Monday, January 15, 2018

A Changing of the Art on Calle 26


A healthy food mural across from Parque del Renacimiento, by Lesivo.
If there's one thing we know, it's that Bogotá has too many parks, police, soup kitchens and schoolbooks - and that's why the city is spending public money painting street art where there already is great street art.

Here are the old murals on Calle 26, sponsored by the city between about the Cementerio Central and the Universidad Nacional.

Street art is great, but Calle 26 had lots of it already.

Why not paint somewhere else, where there isn't great art already?



An indigenous woman, painted by a Peruvian graffiti crew.

A jaguar, icon of Colombia's wildlife, and a coal miner, by Toxicomano. 
The image of the coal miner, incidentally, comes from a famous photo of a West Virginian miner who died young from black lung disease. The mural, by Toxicomano, declared that 'Water is worth more than gold.' Illegal gold mines have destroyed innumerable rivers and poisoned many people, particularly on Colombia's Pacific Coast.

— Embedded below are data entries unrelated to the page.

# Cardiolipin Biosynthesis CL(i-12:0/15:0/15:0/i-22:0) (SMP0311457)

Organism: Mus musculus
Category: Metabolite Pathway / Metabolic

## Summary
Cardiolipin (CL) is an important component of the inner mitochondrial membrane where it constitutes about 20% of the total lipid composition. It is essential for the optimal function of numerous enzymes that are involved in mitochondrial energy metabolism (Wikipedia). Cardiolipin biosynthesis occurs mainly in the mitochondria, but there also exists an alternative synthesis route for CDP-diacylglycerol that takes place in the endoplasmic reticulum. This second route may supplement this pathway. All membrane-localized enzymes are coloured dark green in the image. First, dihydroxyacetone phosphate (or glycerone phosphate) from glycolysis is used by the cytosolic enzyme glycerol-3-phosphate dehydrogenase [NAD(+)] to synthesize sn-glycerol 3-phosphate. Second, the mitochondrial outer membrane enzyme glycerol-3-phosphate acyltransferase esterifies an acyl-group to the sn-1 position of sn-glycerol 3-phosphate to form 1-acyl-sn-glycerol 3-phosphate (lysophosphatidic acid or LPA). Third, the enzyme 1-acyl-sn-glycerol-3-phosphate acyltransferase converts LPA into phosphatidic acid (PA or 1,2-diacyl-sn-glycerol 3-phosphate) by esterifying an acyl-group to the sn-2 position of the glycerol backbone. PA is then transferred to the inner mitochondrial membrane to continue cardiolipin synthesis. Fourth, magnesium-dependent phosphatidate cytidylyltransferase catalyzes the conversion of PA into CDP-diacylglycerol. Fifth, CDP-diacylglycerol--glycerol-3-phosphate 3-phosphatidyltransferase synthesizes phosphatidylglycerophosphate (PGP). Sixth, phosphatidylglycerophosphatase and protein-tyrosine phosphatase dephosphorylates PGP to form phosphatidylglycerol (PG). Last, cardiolipin synthase catalyzes the synthesis of cardiolipin by transferring a phosphatidyl group from a second CDP-diacylglycerol to PG. It requires a divalent metal cation cofactor.

## References
PMID 3027100, PMID 3755721, PMID 3015943, PMID 1721057, PMID 16682971, PMID 16141072
G6PDA: Glucosamine-6-phosphate deaminase | D-Glucosamine 6-phosphate + H2O → D-Fructose 6-phosphate + Ammonium | cytosol | 3.5.99.6 | WP_012555744.1 | -
MAN6PI: Mannose-6-phosphate isomerase | D-Mannose 6-phosphate ⇌ D-Fructose 6-phosphate | cytosol | 5.3.1.8 | WP_003588385.1 or WP_012556075.1 | -
SBTPD: Sorbitol-6-phosphate dehydrogenase | NAD+ + D-Sorbitol 6-phosphate ⇌ D-Fructose 6-phosphate + H+ + NADH | cytosol | 1.1.1.140 | WP_012555179.1 | -
AMANAPEr: N-acetylmannosamine 6-phosphate epimerase | N-Acetyl-D-mannosamine 6-phosphate ⇌ N-Acetyl-D-glucosamine 6-phosphate | cytosol | 5.1.3.9 | - | -
ACNML: N-Acetylneuraminate lyase | N-Acetylneuraminate → N-Acetyl-D-mannosamine + Pyruvate | cytosol | 4.1.3.3 | WP_012555765.1 | -
AMANK: N-acetyl-D-mannosamine kinase | N-Acetyl-D-mannosamine + ATP → N-Acetyl-D-mannosamine 6-phosphate + ADP + H+ | cytosol | 2.7.1.60 | - | -
ADNUC: Adenosine hydrolase | Adenosine + H2O → Adenine + D-Ribose | cytosol | 3.2.2.8 | WP_012557963.1 | -
RBK: Ribokinase | ATP + D-Ribose → ADP + H+ + Alpha-D-Ribose 5-phosphate | cytosol | 2.7.1.15 | WP_012556254.1 or WP_012558774.1 or WP_012560011.1 | -
PPM: Phosphopentomutase | Alpha-D-Ribose 1-phosphate ⇌ Alpha-D-Ribose 5-phosphate | cytosol | 5.4.2, 5.4.2.2, 5.4.2.7 | WP_003585862.1 or WP_012559571.1 | -
ALCD1: Alcohol dehydrogenase (methanol) | Methanol + NAD+ ⇌ Formaldehyde + H+ + NADH | cytosol | 1.1.1.244 | WP_012559769.1 | -
ALCD19: Alcohol dehydrogenase (glycerol) | D-Glyceraldehyde + H+ + NADH ⇌ Glycerol + NAD+ | cytosol | 1.1.1.72 | WP_012555895.1 or WP_012558396.1 | -
GLYK: Glycerol kinase | ATP + Glycerol → ADP + Glycerol 3-phosphate + H+ | cytosol | 2.7.1.30 | WP_012557887.1 or WP_012558565.1 or WP_012560080.1 | -
G3PD2: Glycerol-3-phosphate dehydrogenase (NADP) | Glycerol 3-phosphate + NADP+ ⇌ Dihydroxyacetone phosphate + H+ + NADPH | cytosol | 1.1.1.94 | WP_012559220.1 | -
ALKP: Alkaline phosphatase | Dihydroxyacetone phosphate + H2O → Dihydroxyacetone + Phosphate | cytosol | 3.1.3.2 | WP_012559369.1 | -
FCLPA: L-fuculose 1-phosphate aldolase | L-Fuculose 1-phosphate ⇌ Dihydroxyacetone phosphate + L-Lactaldehyde | cytosol | 4.1.2.17 | WP_003591147.1 | -
RMPA: Rhamnulose-1-phosphate aldolase | L-Rhamnulose 1-phosphate ⇌ Dihydroxyacetone phosphate + L-Lactaldehyde | cytosol | 4.1.2.19 | - | -
LCADi: Lactaldehyde dehydrogenase | H2O + L-Lactaldehyde + NAD+ → 2 H+ + L-Lactate + NADH | cytosol | 1.2.1.22 | WP_012555507.1 or WP_012555895.1 or WP_012559077.1 or WP_088930293.1 | -
LCARS: Lacaldehyde reductase (S-propane-1,2-diol forming) | H+ + L-Lactaldehyde + NADH ⇌ (S)-Propane-1,2-diol + NAD+ | cytosol | 1.1.1.77 | WP_012559769.1 | -
G3PT: Glycerol-3-phosphatase | Glycerol 3-phosphate + H2O → Glycerol + Phosphate | cytosol | 3.1.3.21 | WP_012557451.1 | -
ALCD4: Alcohol dehydrogenase (butanol) | NAD+ + Butanol ⇌ Butanal + H+ + NADH | cytosol | 1.1.1, 1.1.1.- | WP_012558396.1 or WP_012559769.1 | -
ALDD4: Aldehyde dehydrogenase (butanal, NAD) | Butanal + H2O + NAD+ → Butyrate (n-C4:0) + 2 H+ + NADH | cytosol | - | WP_088930293.1 | -
ALDD19xr: Aldehyde dehydrogenase (phenylacetaldehyde, NAD) | H2O + NAD+ + Phenylacetaldehyde ⇌ 2 H+ + NADH + Phenylacetic acid | cytosol | 1.2.1.5 | WP_012555532.1 | -
ALDD3y: Aldehyde dehydrogenase (propanal, NADP) | H2O + NADP+ + Propanal → 2 H+ + NADPH + Propionate (n-C3:0) | cytosol | - | WP_012559077.1 | -
ACCOAL: Acetate-CoA ligase (ADP-forming) | ATP + CoA + Propionate (n-C3:0) → ADP + Phosphate + Propanoyl-CoA | cytosol | 6.2.1.13 | WP_003589550.1 | -
POR3b: Pyruvate synthase | 2-Oxobutanoate + CoA + Ferredoxin (oxidized form 4:2) ⇌ CO2 + H+ + Propanoyl-CoA + Ferredoxin (reduced form 4:2) | cytosol | - | - | -
VOR1b: 4-methyl-2-oxopentaoate dehydrogenase (ferredoxin) | 4-Methyl-2-oxopentanoate + CoA + Ferredoxin (oxidized form 4:2) ⇌ CO2 + H+ + Isovaleryl-CoA + Ferredoxin (reduced form 4:2) | cytosol | - | - | -
ALLTAMH: Allantoate amidohydrolase | Allantoate + 2 H+ + 2 H2O → CO2 + 2 Ammonium + (-)-Ureidoglycolate | cytosol | 3.5.3.9 | WP_012559723.1 | -
ARABDI: L-fucose isomerase | D Arabinose ⇌ D-Ribulose | cytosol | 5.3.1.3 | WP_041671294.1 | -
CDGUNPD: 3,5-cyclic-nucleotide phosphodiesterase | H2O + Cyclic diguanosine monophosphate → H+ + 5-Phosphoguanylyl(3->5)guanosine | cytosol | - | WP_003586617.1 or WP_012558463.1 or WP_012558543.1 or WP_012558735.1 or WP_012559508.1 or WP_041672048.1 | -
CYTDH: Cytidine hydrolase | Cytidine + H2O → Cytosine + D-Ribose | cytosol | 3.2.2.8 | WP_012557963.1 or WP_012558807.1 | -
DRBK: Deoxyribokinase | ATP + Deoxyribose → 2-Deoxy-D-ribose 5-phosphate + ADP + H+ | cytosol | 2.7.1.15 | WP_012558774.1 | -
DRPA: Deoxyribose-phosphate aldolase | 2-Deoxy-D-ribose 5-phosphate → Acetaldehyde + Glyceraldehyde 3-phosphate | cytosol | 4.1.2.4 | WP_012559566.1 | -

The assassinated comedian Jaime Garzon, dressed as a maid, by MAL.

'Land, peace and bread.' A tribute to the 1917 Russian Revolution.

A woman and child, a few blocks from the Universidad Nacional, by a graffiti crew from Lima, Peru.

Suffering? But she's smiling! A bent over woman appeared to be communing with nature, also by a Peruvian crew.
And now they're going, going, gone....

If they were determined to spend the city's budget on more murals, then why not paint empty walls, of which Bogotá has many???